Could prisoners solve Australia’s worst skills shortage in history?
- Australians behind bars in the June quarter of 2021 remained at a high of 43,073.
- New South Wales accounted for more than ¼ of in-mates at 13,181.
- Australian job vacancies also remain at an all-time high of 333,700.
The number of Australians imprisoned nationally remains elevated, with more than 43,000 people currently behind bars.
This is in contrast to more than 333,700 job vacancies – raising the question about whether some of these roles could be filled by rehabilitated prisoners.

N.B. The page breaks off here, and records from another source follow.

Gene set: troglitazone DB00197 rat GSE21329 sample 2832
Species: Rattus norvegicus
Database: Enrichr library Drug Perturbations from GEO
Study: GSE21329
Set type: genes differentially expressed after treatment with a drug or compound
Resource: http://www.ncbi.nlm.nih.gov/geo/

Up-regulated or higher (245):
Ndufs1 Cat Aldh9a1 Cd36 mt-Co2 Gpx4 Acox1 Nid2 Gm2a Ldhb Cox7b Etfa Rragc Cycs Acaa2 Ndufb7 Ndufb5 Mdh2 Cmbl Gys2 Slc1a5 FAM213A Pc Echdc1 Fh
Ndufb3 Adig Pgam1 Apmap Vegfb Rdh11 Hadha Abhd12 Atp5f1a Ndufs3 Mif Hadh Nfatc4 Aldoa Qdpr Gpi Nudt7 Aco2 Ogdh Uqcrc2 Pxmp2 Gapdh Txn1 Slc27a1 Yjefn3
LOC100360507 Ndufa1 Pdhb Cdo1 Mpc1 Ybx1 Cox7c Hspd1 Cfd LOC100363662 Fkbp5 Sdha Tkt Timm23 Acadsb Slc25a10 Uqcr11 Ndufb6 Ndufs2 Acadl Irf7 Ndufa3 Cyp4b1 Ca5b Rbp4
S100a11 Uqcrfs1 Lpl Atp5f1d Idh3a Glo1 Acly Dgat1 Cox8a Atp5f1b Etfdh Hadhb Fah Sdhc Cisd1 Elovl6 Cox5b Alb Tsc22d3 Sun2 Mgll Idh1 Bkgd Phlda3 Mtarc2
Atp5pd Cox4i1 Fth1 Plin4 Samm50 Ndufs5 Bcap31 Eci2 Lipe Bnip3 Cyp2b2 Cox6a1 Atp5mf Cpt1b Col5a3 Tlcd3b Mdh1 Ephx2 Uqcrb Pdk1 Abcd2 Agt Slc25a3 Ugp2 HBA1
Uqcrc1 Usp12 Pdhx Uqcr10 Atp1a2 Gpihbp1 Arxes1 Lpcat3 Gpt Glrx5 Atp5f1c Hmgcs1 Mgst1 Suclg1 Ccdc3 Fasn Acsl1 Acat1 Aacs Ly6e Podn Atp5mk Ndufb1 Cpt2 Idh3g
Uqcrq Grcc10 Sdhd Ldha Atp5po Decr1 Acadvl Aco1 Hsd17b4 Pnpla2 Kdr Cidea Mgst2 Ppia Dld mt-Nd1 Ndufv1 C1h19orf12 Kgd4 Tspo Chchd10 mt-Nd2 Ca3 Acaca Rtn4
Thrsp Fads3 Atp5pb Pde3b Ndufc1 Ndufv2 Ndufab1 Prdx1 Rbp7 Fabp3 Ndufb9 Phgdh Ctsd Tmem140 Agpat2 Lgals1 Tmem14c Cox6b1 Chchd2 Pkm Csad Ndufa12 mt-Co1 Mtarc1 Sh2b2
Dbi Psat1 Hspe1 Glul Ndufa11 Scd Aqp7 Idh3b Sod1 Insig1 Fabp4 Atp5mc3 Atp5f1e Hsd17b12 Cox6c Ndufa9 Cs Auh Cyc1 Mocs2 Star mt-Cytb Ifi27 Timm8b Uqcrh
Pdha1 Cox5a Dnajc15 Cox7a2 G6pd Sdhb Ghitm Retsat B2m Ech1 Pdk4 Coxfa4 Bckdhb Postn Me1 Ppp2r5a Slc25a5 Etfb Slc25a1 Stom

Down-regulated or lower (355):
Rpl7a, Rplp1, Ids, Rpl29, Sec61g, Gabarap, Serpinh1, Arpc2, Atp5mc2, Nnat, Fus, RT1-Db1, Ahnak, Rps7, Igf1, Tmem176b, Arf1, Dad1, Ywhaq, Rac1, Crip1, Spint2, Lyz2, Rpl18, Cldn5,
Ano6, Aoc3, Mxra8, LOC100361467, Gpnmb, Pfn1, Ywhah, Lipa, Rpl6, Pea15, Atp1b3, Selenow, Sptan1, Rbm3, Hmgn2, Cd74, Ptgds, Rpl15, Psap, Hmgn1, Rpl27a, Sult1a1, Grina, Crispld2, Plxnb2,
Enpp2, Fuca1, Serping1, Rps8, Dstn, Oxtr, S100a4, Tuba1c, LOC100912446, Igfbp7, Rps13, Hsp90b1, Cotl1, Rpl8, Cst3, Rab5c, Cd68, Tubb5, Atp1a1, Cryab, Rhoa, Ltbp4, S100b, Tpm4, Rps12,
Mdfic, Atp6v0c, Rps26, Eef1a1l2, Sparcl1, Sdcbp, Cav1, Capzb, Serinc3, Rps5, St3gal5, Pf4, Palld, Tubb2a, Tnxb, Akr1a1, Rplp0, Sh3bgrl3, Slc48a1, Stmp1, Actr2, Ctsz, Ifitm3, Tagln2, Rasd1,
Htra1, Dhcr7, Rpl10a, Rps29, Rpl12, Tns1, Plp2, Rps6, Aldh1a1, Rpl34, Cct4, Gatm, Capg, Dap, Cd47, LOC100362049, Degs1, Dynll1, Pcbp2, RT1-DMb, Csf1r, Atf5, Clu, Ctsl, Csrp1,
Apoe, Btg1, Pi16, Prnp, Rpl9, Ctsb, Ppp2cb, Oaz1, Mgp, Lum, H2az1, Gnai2, Cfl1, C1qtnf1, Lama2, Ramp1, Rpl19, Fn1, Rpl32, Pmepa1, Ccdc80, Cavin3, Rps16, Rpl28, Myadm,
Ndrg2, Cd99, Itm2b, Ndfip1, Tpt1, Ifi30, Rps2, S100a10, Rps4x, Hspa5, Myh9, Cyp1b1, Lcp1, Sncg, Plaat3, Saraf, Niban2, C1s, Dab2, Fgfr1, Fhl1, Btf3, Anxa4, Axl, Rpl10,
Ddx6, Lgals3, Scpep1, Rpsa, Clec3b, Rpl35, Gsn, Dnase1l3, Cltc, Eif1, Igfbp5, Rps2-ps42, Arpc4, Mrfap1, Pdia6, Rps9, Rpl22, Smpd1, Ctsa, Dcn, Anxa5, Rps3, Jup, Aprt, Lcn2,
Fermt2, Rps15a, S100a16, Anxa6, Aqp1, Gda, Lep, Ssr3, Rpn1, Rps27, Rpl13a, Laptm4b, Spp1, Rps18, Emp1, Ptma, C9orf72, Grifin, Zfp36l1, Pxdn, Laptm5, Rpl5, Col6a2, Eef1g, C1qa,
Art3, Ppib, Ccl6, Serpina3n, Arpc1b, Pabpc1, Copz1, Ifitm2, Mmp14, Col14a1, Sulf2, Fcer1g, Prps2, Ptms, Mylk, Fkbp2, Rps23, Prr13, Rps19, Rps21, Tmem176a, Ndrg1, Pdia3, Papss2, Tf,
Xdh, Alcam, Rps28, Id3, Itm2c, Igf2r, Pmp22, Cygb, Fcgr2al1, Atp1b1, Ddx17, Ctsh, Cnbp, Nedd4, Ssr4, Arf4, Anxa11, Gpx3, Anxa1, Msn, Cxcl12, Ctnna1, Anxa2, H3f3b, Xbp1,
Rpl17, Gpx1, Grn, Fbn1, Crip2, Pnp, Dpt, Ap2m1, Gadd45a, Fau, Nek7, Tppp3, Rnase4, Cd151, Egr1, Rps27a, Rack1, Srsf5, Dynlrb1, RT1-Da, Rhob, Ifitm1, Rpl3, Nrp1, Actb,
Rps14, Cd9, Lrp1, Sparc, Rpl23, Wdr1, App, Marcks, Arhgdib, Tril, Arhgdia, Cd63, Rps17, Nptn, Tgm2, Aldh2, Copa, Ywhaz, Rpl31, Rps11, Rps15, Rpl26, Lgmn, Laptm4a, Rpl11,
Arpc5, Nap1l1, Timp1, Rpl24, Flna, Cd53, Rpl37, Pebp1, Rpl18a, Zyx, G0s2, Igfbp4, Tubb4b, Eef1b2, Hnrnpk, Pla2g2a, LOC100363838, Calm2, Rpl36a, Clta, Ecm1, Calm1, Pcbp1, Calr, Emp3,
LOC100360491, Dpysl2, Medag, Rpl4, LOC363715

With Australia facing its worst skills shortage in history, inmates may be the key to alleviating some of the labour shortfalls in a number of industries.
New South Wales accounted for more than a quarter of in-mates, with 13,181 prisoners – an increase of 1% for the June quarter.
While Queensland and Western Australia are responsible for 9,954 and 6,726 inmates respectively.
Indigenous rates of incarceration are still stubbornly high despite renewed government and community focus on rehabilitation programs.
Aboriginal and Torres Strait Islanders are overrepresented in the criminal justice system with one in three prisoners identifying as first nations people.
Meantime, job vacancies hit 333,700 in the three months to August 2021, down 9.8% from the prior quarter’s all-time high.
The level of job vacancies is 46.5% higher than the pre-pandemic rate in February 2020.